Five pink shirts

This photo was taken Nov. 2, 1997, on Roch Thornton’s back patio in Overland Park, Kan. That was the weekend of the first CAP 2 “reunion” attended by those of us in this photo, plus Robert “Doc” Hipple, and our wives. Left to right, we are Ken Duncan, Dennis Prock and Roch Thornton.
In the summer of 1970, five of us Marines in CAP 2-7-2 planned a reunion. Our plan was simple. We would meet at noon exactly five years to the day after the end of the Vietnam War. We would meet at the corner of Haight and Ashbury streets in San Francisco. We would all wear pink shirts, to be sure of recognizing each other (we expected to have long hair, maybe beards).Why pink shirts? We couldn’t imagine any piece of clothing that screamed “CIVILIAN!” louder than a pink shirt. We wanted to be civilians. I even had a pink shirt custom-made for me while I was on R&R in Hong Kong.
Why Haight and Ashbury? That intersection was generally considered the crossroads of America’s “counterculture.” The counterculture was different things to each of us — great music, booze, drugs, new ideas, girls — but mostly it represented freedom and “doing your own thing.” We were mighty tired of “doing the Marine Corps’ thing.”
After meeting, we planned to get drunk, get high and get laid — not necessarily in that order.

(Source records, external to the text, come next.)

Riboflavin biosynthesis in Ligilactobacillus aviarius

Class: Cofactor biosynthesis. Proteins placed by automatic annotation (unreviewed entries).

Other members. Genes: LAV01_06480 (A0A510WRN1)
Organism: Proteus mirabilis HI4320. Proteins placed by automatic annotation (unreviewed entries).

Sub-pathway: 5-amino-6-(D-ribitylamino)uracil from GTP
Step 2 of 4: diaminohydroxyphosphoribosylaminopyrimidine deaminase (EC 3.5.4.26); 5-amino-6-(5-phosphoribosylamino)uracil reductase (EC 1.1.1.193). Genes: ribD (PMI0081, B4EU18)
  2,5-diamino-6-hydroxy-4-(5-phosphoribosylamino)-pyrimidine + H2O + H(+) = 5-amino-6-(5-phospho-D-ribosylamino)uracil + NH4(+) [RHEA:21868]
  5-amino-6-(5-phospho-D-ribitylamino)uracil + NADP(+) = 5-amino-6-(5-phospho-D-ribosylamino)uracil + NADPH + H(+) [RHEA:17845]

Sub-pathway: riboflavin from 2-hydroxy-3-oxobutyl phosphate and 5-amino-6-(D-ribitylamino)uracil
Step 2 of 2: riboflavin synthase (EC 2.5.1.9). Genes: ribE (PMI1403, B4EWN3)
  2 6,7-dimethyl-8-(1-D-ribityl)lumazine + H(+) = 5-amino-6-(D-ribitylamino)uracil + riboflavin [RHEA:20772]

Pathway: riboflavin biosynthesis (cofactor biosynthesis) in Proteus mirabilis HI4320.
Riboflavin biosynthesis in Flagellimonas oceani

Class: Cofactor biosynthesis. Proteins placed by automatic annotation (unreviewed entries).

Sub-pathway: 2-hydroxy-3-oxobutyl phosphate from D-ribulose 5-phosphate
Step 1 of 1: 3,4-dihydroxy-2-butanone-4-phosphate synthase (EC 4.1.99.12). Genes: ribB (GVT53_08310, A0A6G7J2A7)
  D-ribulose 5-phosphate = (2S)-2-hydroxy-3-oxobutyl phosphate + formate + H(+) [RHEA:18457]

Sub-pathway: 5-amino-6-(D-ribitylamino)uracil from GTP
Step 2 of 4: diaminohydroxyphosphoribosylaminopyrimidine deaminase (EC 3.5.4.26); 5-amino-6-(5-phosphoribosylamino)uracil reductase (EC 1.1.1.193). Genes: ribD (GVT53_08800, A0A6G7J1Y2)
  2,5-diamino-6-hydroxy-4-(5-phosphoribosylamino)-pyrimidine + H2O + H(+) = 5-amino-6-(5-phospho-D-ribosylamino)uracil + NH4(+) [RHEA:21868]
  5-amino-6-(5-phospho-D-ribitylamino)uracil + NADP(+) = 5-amino-6-(5-phospho-D-ribosylamino)uracil + NADPH + H(+) [RHEA:17845]

Sub-pathway: riboflavin from 2-hydroxy-3-oxobutyl phosphate and 5-amino-6-(D-ribitylamino)uracil
Step 1 of 2: 6,7-dimethyl-8-ribityllumazine synthase (EC 2.5.1.78). Genes: ribH (GVT53_10975, A0A6G7J3K8)
  (2S)-2-hydroxy-3-oxobutyl phosphate + 5-amino-6-(D-ribitylamino)uracil = 6,7-dimethyl-8-(1-D-ribityl)lumazine + phosphate + 2 H2O + H(+) [RHEA:26152]
Organism: Sphingomonas aerolata. Proteins placed by automatic annotation (unreviewed entries).

Sub-pathway: 2-hydroxy-3-oxobutyl phosphate from D-ribulose 5-phosphate
Step 1 of 1: 3,4-dihydroxy-2-butanone-4-phosphate synthase (EC 4.1.99.12). Genes: ribB (C8J24_1257, A0A2T4YVN2)
  D-ribulose 5-phosphate = (2S)-2-hydroxy-3-oxobutyl phosphate + formate + H(+) [RHEA:18457]

Sub-pathway: 5-amino-6-(D-ribitylamino)uracil from GTP
Step 1 of 4: GTP cyclohydrolase II (EC 3.5.4.25). Genes: ribA (C8J24_1323, A0A2T4YVU5)
  GTP + 4 H2O = 2,5-diamino-6-hydroxy-4-(5-phosphoribosylamino)-pyrimidine + formate + 2 phosphate + 3 H(+) [RHEA:23704]

Sub-pathway: riboflavin from 2-hydroxy-3-oxobutyl phosphate and 5-amino-6-(D-ribitylamino)uracil
Step 1 of 2: 6,7-dimethyl-8-ribityllumazine synthase (EC 2.5.1.78). Genes: ribH (C8J24_1258, A0A2T4YVL4)
  (2S)-2-hydroxy-3-oxobutyl phosphate + 5-amino-6-(D-ribitylamino)uracil = 6,7-dimethyl-8-(1-D-ribityl)lumazine + phosphate + 2 H2O + H(+) [RHEA:26152]

Not placed at a step:
Other members. Genes: C8J24_1255 (A0A2T4YVR3)

Pathway: riboflavin biosynthesis (cofactor biosynthesis) in Sphingomonas aerolata.
Riboflavin biosynthesis in Siphonobacter aquaeclarae

Class: Cofactor biosynthesis. Proteins placed by automatic annotation (unreviewed entries).

Sub-pathway: 2-hydroxy-3-oxobutyl phosphate from D-ribulose 5-phosphate
Step 1 of 1: 3,4-dihydroxy-2-butanone-4-phosphate synthase (EC 4.1.99.12); GTP cyclohydrolase II (EC 3.5.4.25). Genes: ribBA (SAMN04488090_1315, A0A1G9L908)
  D-ribulose 5-phosphate = (2S)-2-hydroxy-3-oxobutyl phosphate + formate + H(+) [RHEA:18457]
  GTP + 4 H2O = 2,5-diamino-6-hydroxy-4-(5-phosphoribosylamino)-pyrimidine + formate + 2 phosphate + 3 H(+) [RHEA:23704]

Sub-pathway: 5-amino-6-(D-ribitylamino)uracil from GTP
Step 2 of 4: diaminohydroxyphosphoribosylaminopyrimidine deaminase (EC 3.5.4.26); 5-amino-6-(5-phosphoribosylamino)uracil reductase (EC 1.1.1.193). Genes: SAMN04488090_4197 (A0A1G9VZ61)
  2,5-diamino-6-hydroxy-4-(5-phosphoribosylamino)-pyrimidine + H2O + H(+) = 5-amino-6-(5-phospho-D-ribosylamino)uracil + NH4(+) [RHEA:21868]
  5-amino-6-(5-phospho-D-ribitylamino)uracil + NADP(+) = 5-amino-6-(5-phospho-D-ribosylamino)uracil + NADPH + H(+) [RHEA:17845]

Sub-pathway: riboflavin from 2-hydroxy-3-oxobutyl phosphate and 5-amino-6-(D-ribitylamino)uracil
Step 1 of 2: 6,7-dimethyl-8-ribityllumazine synthase (EC 2.5.1.78). Genes: ribH (SAMN04488090_1594, A0A1G9MGW8)
  (2S)-2-hydroxy-3-oxobutyl phosphate + 5-amino-6-(D-ribitylamino)uracil = 6,7-dimethyl-8-(1-D-ribityl)lumazine + phosphate + 2 H2O + H(+) [RHEA:26152]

Give us a break. We averaged about 20 years of age.
It never happened, naturally. Nobody showed up at Haight and Ashbury because nobody knew when the war ended. There was nothing like V-E Day or V-J Day in World War II. Did the war end with the signing of the Paris Peace Accords in 1972? Did it end with the departure of last U.S. combat troops? Did it end when the last helicopter lifted the last American off the roof of the U.S. Embassy in 1975? How about when the POWs came home from North Vietnam? Tell me when the Vietnam War ended.
Maybe we would have met in San Francisco, at least a couple of us, if there had been a V-Vietnam Day. Maybe not. We were scattered to the four winds long before 1975. I’m not even positive anymore who the five were. I think they were Roch Thornton (me), Ken “Dunc” Duncan, Dennis “Erp” Erpelding, Dennis “Huck” Prock and Nelson Kilmister.
Ken, Huck and I finally had our reunion in Kansas City on Oct. 31 and Nov. 1-2, 1997, along with our wives and some of our children. We had a great time, though we’re middle-aged now, celebrating our survival and talking about old friends and the “bad old days.” Another reunion is being planned, and more old comrades will be there — a little more than five years after the end of the war.